→ Exercise details: Retype each line of the listing below, from the first through the one holding "FAOXC15ATPx: Fatty Acid", with no other lines.

→ Data to use:
####################

Neurona_GABA_Angarita2024 (gibbslab/GSMs): Fatty acid oxidation
Organism: Homo sapiens
61 reactions and 25 genes.

reaction | equation | compartment | EC | gene rule | PMID
r1255: Long-Chain-Fatty-Acid---Coa Ligase | ATP + CoA + Octadecenoate (N-C18:1) => AMP + Diphosphate + Octadecenoyl Coenzyme A (N-C18:1 Coenzyme A) | endoplasmic reticulum | 6.2.1.3 | ACSL4 or ACSL3 or ACSBG2 or SLC27A2 or ACSL1 or ACSL6 or ACSL5 | 8584017
r1259: Long-Chain-Fatty-Acid---Coa Ligase | ATP + CoA + Alpha-Linolenate => AMP + Diphosphate + Gamma-Linolenoyl Coenzyme A | endoplasmic reticulum | 6.2.1.3 | ACSL4 or ACSL3 or ACSBG2 or SLC27A2 or ACSL1 or ACSL6 or ACSL5 | 8584017
RE2912M: Long-Chain-Fatty-Acid- Coenzyme A Ligase | CoA + ATP + Hexadecenoate (N-C16:1) => AMP + Diphosphate + Palmitoleyl Coenzyme A | mitochondrion | 6.2.1.3 | ACSL4 or ACSL3 or ACSL1 or ACSL5 or ACSL6 | 10479480, 9784915
RE3074X: Long-Chain-Fatty-Acid- Coenzyme A Ligase | CoA + ATP + Pristanic Acid <=> AMP + Diphosphate + (2S)-Pristanoyl Coenzyme A | peroxisome | 6.2.1.3 | SLC27A2 or ACSL4 or ACSL3 or ACSL1 or ACSL5 or ACSL6 | 11060359, 11356164
RE2759X: Alpha-Methylacyl Coenzyme A Racemase | (2S)-Pristanoyl Coenzyme A <=> (2R)-Pristanoyl Coenzyme A | peroxisome | 5.1.99.4 | AMACR | 11060344, 11060359
HMR_3491: Alpha-Methylacyl Coenzyme A Racemase | (2R)-Pristanoyl Coenzyme A <=> Pristanoyl Coenzyme A | peroxisome | 5.1.99.4 | AMACR | 11060344, 11060359, 7649182
RE3114R: Long-Chain-Fatty-Acid- Coenzyme A Ligase | ATP + CoA + Alpha-Linolenate <=> AMP + Diphosphate + Alpha-Linolenoyl Coenzyme A | endoplasmic reticulum | 6.2.1.3 | SLC27A2 or ACSL4 or ACSL3 or ACSL1 or ACSL5 or ACSL6 | 10479480, 9784915
C3DCe: Transport of Malonyl Carnitine into Extra Cellular Space | Malonyl Carnitine [cytosol] => Malonyl Carnitine [extracellular space] | several | - | - | -
DCATDc: Transport of Decanoate (N-C10:0) by Diffusion | Decanoate (N-C10:0) [extracellular space] <=> Decanoate (N-C10:0) [cytosol] | several | - | SLC27A2 | -
DOCOSACTDr: Transport of Docosanoic Acid by Diffusion | Docosanoic Acid [cytosol] <=> Docosanoic Acid [endoplasmic reticulum] | several | - | - | 10331655, 11478365
FAOXC15ATPx: Fatty Acid Activation (C15), Peroxisomal | CoA + ATP + Pristanic Acid => AMP + Diphosphate + Pristanoyl Coenzyme A | peroxisome | - | SLC27A2 | 11591435, 10198260
SEBACACT: Activation of Sebacic Acidd | ATP + CoA + Sebacicacid => AMP + Diphosphate + Sebacoyl Coenzyme A | cytosol | - | - | -
C10DCc: Production of Sebacoylcarnitine | L-Carnitine + Sebacoyl Coenzyme A <=> CoA + Sebacoyl Carnitine | cytosol | - | CPT1A or CPT1B or CPT1C | 20173117
SUCCACT: Activation of Succinate | ATP + CoA + Succinate => AMP + Diphosphate + Succinyl Coenzyme A | cytosol | - | - | -
FAOXC4C4DCc: Succ->C4Dcc | L-Carnitine + Succinyl Coenzyme A <=> CoA + Succinyl Carnitine | cytosol | - | CPT1A or CPT1B or CPT1C | 15060085
HXCOAc: Acylcoa Hydrolase, Cytosolic | H2O + Hexanoyl Coenzyme A (N-C6:0Coenzyme A) <=> H+ + CoA + Hexanoate (N-C6:0) | cytosol | 3.1.2.2 | - | -
HXCOAx: Acylcoa Hydrolase, Peroxisome | H2O + Hexanoyl Coenzyme A (N-C6:0Coenzyme A) <=> H+ + CoA + Hexanoate (N-C6:0) | peroxisome | - | - | -
C160CPT2rbc: C160 Reverse | CoA + L-Palmitoylcarnitine <=> L-Carnitine + Palmitoyl Coenzyme A (N-C16:0 Coenzyme A) | cytosol | 2.3.1.21 | - | 21749716
r1400: Active Transport | Propanoyl Coenzyme A [cytosol] + L-Carnitine [mitochondrion] <=> Propanoyl Coenzyme A [mitochondrion] + L-Carnitine [cytosol] | several | - | - | 12133002, 4475632, 5810070
C100CPT1: Production of Decanoylcarnitine | L-Carnitine + Decanoyl Coenzyme A (N-C10:0 Coenzyme A) <=> CoA + Decanoyl Carnitine | cytosol | - | CPT1A or CPT1B or CPT1C | 18767270, 18075239
C101CPT1: Production of Decenoylcarnitine | L-Carnitine + Decenoyl Coenzyme A <=> CoA + Decenoyl Carnitine | cytosol | - | CPT1A or CPT1B or CPT1C | 7551818
C102CPT1: Production of Decadienoylcarnitine | L-Carnitine + Decadienoyl Coenzyme A <=> CoA + Decadienoyl Carnitine | cytosol | - | CPT1A or CPT1B or CPT1C | 19578400
C120CPT1: Production of Dodecanoylcarnitine | L-Carnitine + Lauroyl Coenzyme A <=> CoA + Lauroyl Carnitine | cytosol | - | CPT1A or CPT1B or CPT1C | 12828998, 9498103, 3955080
C121CPT1: Production of Dodecenoylcarnitine | L-Carnitine + Trans-Dodec-2-Enoyl Coenzyme A <=> CoA + Dodecenoyl Carnitine | cytosol | - | CPT1A or CPT1B or CPT1C | 18678604
C140CPT1: Production of Myristoylcarnitine | L-Carnitine + Myristoyl Coenzyme A <=> CoA + Tetradecenoylcarnitine(5) | cytosol | - | CPT1A or CPT1B or CPT1C | 19137688, 15653102, 12403251
HMR_2611: Carnitine O-Palmitoyltransferase | 2 H+ + L-Carnitine + 9E-Tetradecenoyl Coenzyme A <=> CoA + Tetradecenoylcarnitine(5) | cytosol | 2.3.1.21 | CPT1A or CPT1C or CPT1B | -
C141CPT1: Production of Tetradecenoylcarnitine | L-Carnitine + Tetradecenoyl Coenzyme A <=> CoA + Tetradecenoyl Carnitine | cytosol | - | CPT1A or CPT1B or CPT1C | 19327992, 18670371, 15466478, 11433098
C142CPT1: Production of Tetradecadienoylcarnitine | L-Carnitine + Tetradecadienoyl Coenzyme A <=> CoA + Tetradecadienoyl Carnitine | cytosol | - | CPT1A or CPT1B or CPT1C | 11433098
C181OHc: Production of 3-Hydroxyoctadecenoylcarnitinec | L-Carnitine + 3-Hydroxyoctadecenoyl Coenzyme A <=> CoA + 3-Hydroxy-Octadecenoyl Carnitine | cytosol | - | CPT1A or CPT1B or CPT1C | -
C30CPT1: Production of Propionylcarnitine | Propanoyl Coenzyme A + L-Carnitine <=> CoA + O-Propanoylcarnitine | cytosol | - | CPT1A or CPT1B or CPT1C | 20056909
C40CPT1: Production of Butyrylcarnitine | L-Carnitine + Butanoyl Coenzyme A <=> CoA + Butyryl Carnitine | cytosol | - | CPT1A or CPT1B or CPT1C | 20591710, 18175080
C60CPT1: Production of Hexanoylcarnitine | L-Carnitine + Hexanoyl Coenzyme A (N-C6:0Coenzyme A) <=> CoA + Hexanoyl Carnitine | cytosol | - | CPT1A or CPT1B or CPT1C | 8214594, 8496747, 8491807
C81CPT1: Production of Ocetenoylcarnitine | L-Carnitine + Octenoyl Coenzyme A <=> CoA + Octenoyl Carnitine | cytosol | - | CPT1A or CPT1B or CPT1C | -
OCTDECCPT1: Transport of Octadecenoyl Coenzyme A into Mitochondrial Matrix | L-Carnitine + Octadecenoyl Coenzyme A <=> CoA + Octadecenoyl Carnitine (Hypothetical, Position Of Double Bond Unknown) | cytosol | - | CPT1A or CPT1B or CPT1C | -
OCTDECCACT: Transport of Octadecenoyl Coenzyme A into Mitochondrial Matrix | Octadecenoyl Carnitine (Hypothetical, Position Of Double Bond Unknown) [cytosol] <=> Octadecenoyl Carnitine (Hypothetical, Position Of Double Bond Unknown) [mitochondrion] | several | - | SLC25A20 | -
OCTDECCPT2: Transport of Octadecenoyl Coenzyme A into Mitochondrial Matrix | CoA + Octadecenoyl Carnitine (Hypothetical, Position Of Double Bond Unknown) <=> L-Carnitine + Octadecenoyl Coenzyme A | mitochondrion | - | CPT2 | -
FAOXC181C181OHm: Fatty Acid Beta Oxidation (C18:1->C18:1Oh), Mitochondrial | H2O + FAD + Octadecenoyl Coenzyme A => FADH2 + 3-Hydroxyoctadecenoyl Coenzyme A | mitochondrion | - | ACADVL and HADHA | 9510849
HOCTDACBP: Transport of 3-Hydroxyoctadecenoylcoa from Mitochondria into the Cytosol | 3-Hydroxyoctadecenoyl Coenzyme A [mitochondrion] <=> 3-Hydroxyoctadecenoyl Coenzyme A [cytosol] | several | - | DBI | 20511713, 11859412, 16908521, 8001684
C181CPT2rbc: Carnitine Octadecenoyl Transferase | CoA + L-Oleoylcarnitine <=> L-Carnitine + Octadecenoyl Coenzyme A (N-C18:1 Coenzyme A) | cytosol | - | - | 21749716
HMR_2657: Carnitine O-Palmitoyltransferase | L-Carnitine + 13Z-Octadecenoyl Coenzyme A <=> CoA + L-Oleoylcarnitine | cytosol | 2.3.1.21 | CPT1A or CPT1C or CPT1B | -
HMR_2675: Carnitine O-Palmitoyltransferase | CoA + Nonadecanoylcarnitine <=> L-Carnitine + Nonadecanoyl Coenzyme A | cytosol | 2.3.1.21 | CPT1A or CPT1C or CPT1B | -
HMR_2699: Carnitine O-Palmitoyltransferase | CoA + Heneicosanoylcarnitine <=> L-Carnitine + Heneicosanoyl Coenzyme A | cytosol | 2.3.1.21 | CPT1A or CPT1C or CPT1B | -
HMR_2702: Carnitine O-Palmitoyltransferase | CoA + Docosanoylcarnitine <=> L-Carnitine + Docosanoyl Coenzyme A | cytosol | 2.3.1.21 | CPT1A or CPT1C or CPT1B | -
HMR_2711: Carnitine O-Palmitoyltransferase | CoA + Octadecatrienoylcarnitine <=> L-Carnitine + Alpha-Linolenoyl Coenzyme A | cytosol | 2.3.1.21 | CPT1A or CPT1C or CPT1B | -
FACOAL161: Fatty-Acid- Coenzyme A Ligase (Hexadecenoate) | ATP + CoA + Hexadecenoate (N-C16:1) <=> AMP + Diphosphate + Palmitoleyl Coenzyme A | cytosol | 3.1.2.14 | ACSL1 or ACSBG2 | -
ETHMALCOAc: Formation of Ethylmalonyl Coa | CO2 + Butanoyl Coenzyme A => H+ + Ethylmalonyl Coenzyme A | cytosol | - | - | 500826, 8283379, 22133302, 8725270
METHSUCCOAc: Formation of Methyl-Succinyl Coa | Ethylmalonyl Coenzyme A => Methyl-Succinyl Coenzyme A | cytosol | 1.1.1.27 | - | 8799296, 2094705
METHSUCC: Formation of Methyl-Succinate | H2O + Methyl-Succinyl Coenzyme A => H+ + CoA + Methyl-Succinate | cytosol | - | - | 8799296, 2094705
HMR_3170: Medium-Chain Acyl Coenzyme A Dehydrogenase | FAD + Heneicosanoyl Coenzyme A => FADH2 + (2E)-Heneicosenoyl Coenzyme A | mitochondrion | 1.3.8.7, 1.3.8.8, 1.3.8.9, 1.3.99.- | ACADVL or ACADL or ACADM or ACAD9 | -
HMR_3171: Enoyl Coenzyme A Hydratase | H2O + (2E)-Heneicosenoyl Coenzyme A => 3-Hydroxyheneicosanoyl Coenzyme A | mitochondrion | 4.2.1.17 | HADHA or ECHS1 | -
HMR_3172: 3-Hydroxyacyl Coenzyme A Dehydrogenase | NAD+ + 3-Hydroxyheneicosanoyl Coenzyme A => H+ + NADH + 3-Oxoheneicosanoyl Coenzyme A | mitochondrion | 1.1.1.35, 1.1.1.211 | HSD17B10 or HADHA or HADH | -
HMR_3173: Acetyl Coenzyme A C-Acyltransferase | CoA + 3-Oxoheneicosanoyl Coenzyme A => Acetyl Coenzyme A + Nonadecanoyl Coenzyme A | mitochondrion | 2.3.1.16, 1.1.1.211 | HADHA or HADHB or ACAA2 | -
HMR_3475: Choloyl Coenzyme A Hydrolase | Acetyl Coenzyme A + H2O => H+ + CoA + Acetate | peroxisome | 3.1.2.27 | ACOT8 | 10092594, 16756494
Boundary reactions, cytosol, both ways: Decenoyl Coenzyme A; Octenoyl Coenzyme A; Trans-Dodec-2-Enoyl Coenzyme A; Decadienoyl Coenzyme A; Octadecenoyl Coenzyme A; Tetradecadienoyl Coenzyme A; Tetradecenoyl Coenzyme A.
Boundary reactions, extracellular space, both ways: Decanoate (N-C10:0).

Genes: ACSL4, ACSL3, ACSBG2, SLC27A2, ACSL1, ACSL6, ACSL5, AMACR, CPT1A, CPT1B, CPT1C, ACADVL, HADHA, DBI, SLC25A20, CPT2, ACADL, ACADM, ACAD9, ECHS1, HSD17B10, HADH, HADHB, ACAA2, ACOT8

####################

→ Solution to this exercise:
Neurona_GABA_Angarita2024 (gibbslab/GSMs): Fatty acid oxidation
Organism: Homo sapiens
61 reactions and 25 genes.

reaction | equation | compartment | EC | gene rule | PMID
r1255: Long-Chain-Fatty-Acid---Coa Ligase | ATP + CoA + Octadecenoate (N-C18:1) => AMP + Diphosphate + Octadecenoyl Coenzyme A (N-C18:1 Coenzyme A) | endoplasmic reticulum | 6.2.1.3 | ACSL4 or ACSL3 or ACSBG2 or SLC27A2 or ACSL1 or ACSL6 or ACSL5 | 8584017
r1259: Long-Chain-Fatty-Acid---Coa Ligase | ATP + CoA + Alpha-Linolenate => AMP + Diphosphate + Gamma-Linolenoyl Coenzyme A | endoplasmic reticulum | 6.2.1.3 | ACSL4 or ACSL3 or ACSBG2 or SLC27A2 or ACSL1 or ACSL6 or ACSL5 | 8584017
RE2912M: Long-Chain-Fatty-Acid- Coenzyme A Ligase | CoA + ATP + Hexadecenoate (N-C16:1) => AMP + Diphosphate + Palmitoleyl Coenzyme A | mitochondrion | 6.2.1.3 | ACSL4 or ACSL3 or ACSL1 or ACSL5 or ACSL6 | 10479480, 9784915
RE3074X: Long-Chain-Fatty-Acid- Coenzyme A Ligase | CoA + ATP + Pristanic Acid <=> AMP + Diphosphate + (2S)-Pristanoyl Coenzyme A | peroxisome | 6.2.1.3 | SLC27A2 or ACSL4 or ACSL3 or ACSL1 or ACSL5 or ACSL6 | 11060359, 11356164
RE2759X: Alpha-Methylacyl Coenzyme A Racemase | (2S)-Pristanoyl Coenzyme A <=> (2R)-Pristanoyl Coenzyme A | peroxisome | 5.1.99.4 | AMACR | 11060344, 11060359
HMR_3491: Alpha-Methylacyl Coenzyme A Racemase | (2R)-Pristanoyl Coenzyme A <=> Pristanoyl Coenzyme A | peroxisome | 5.1.99.4 | AMACR | 11060344, 11060359, 7649182
RE3114R: Long-Chain-Fatty-Acid- Coenzyme A Ligase | ATP + CoA + Alpha-Linolenate <=> AMP + Diphosphate + Alpha-Linolenoyl Coenzyme A | endoplasmic reticulum | 6.2.1.3 | SLC27A2 or ACSL4 or ACSL3 or ACSL1 or ACSL5 or ACSL6 | 10479480, 9784915
C3DCe: Transport of Malonyl Carnitine into Extra Cellular Space | Malonyl Carnitine [cytosol] => Malonyl Carnitine [extracellular space] | several | - | - | -
DCATDc: Transport of Decanoate (N-C10:0) by Diffusion | Decanoate (N-C10:0) [extracellular space] <=> Decanoate (N-C10:0) [cytosol] | several | - | SLC27A2 | -
DOCOSACTDr: Transport of Docosanoic Acid by Diffusion | Docosanoic Acid [cytosol] <=> Docosanoic Acid [endoplasmic reticulum] | several | - | - | 10331655, 11478365
FAOXC15ATPx: Fatty Acid Activation (C15), Peroxisomal | CoA + ATP + Pristanic Acid => AMP + Diphosphate + Pristanoyl Coenzyme A | peroxisome | - | SLC27A2 | 11591435, 10198260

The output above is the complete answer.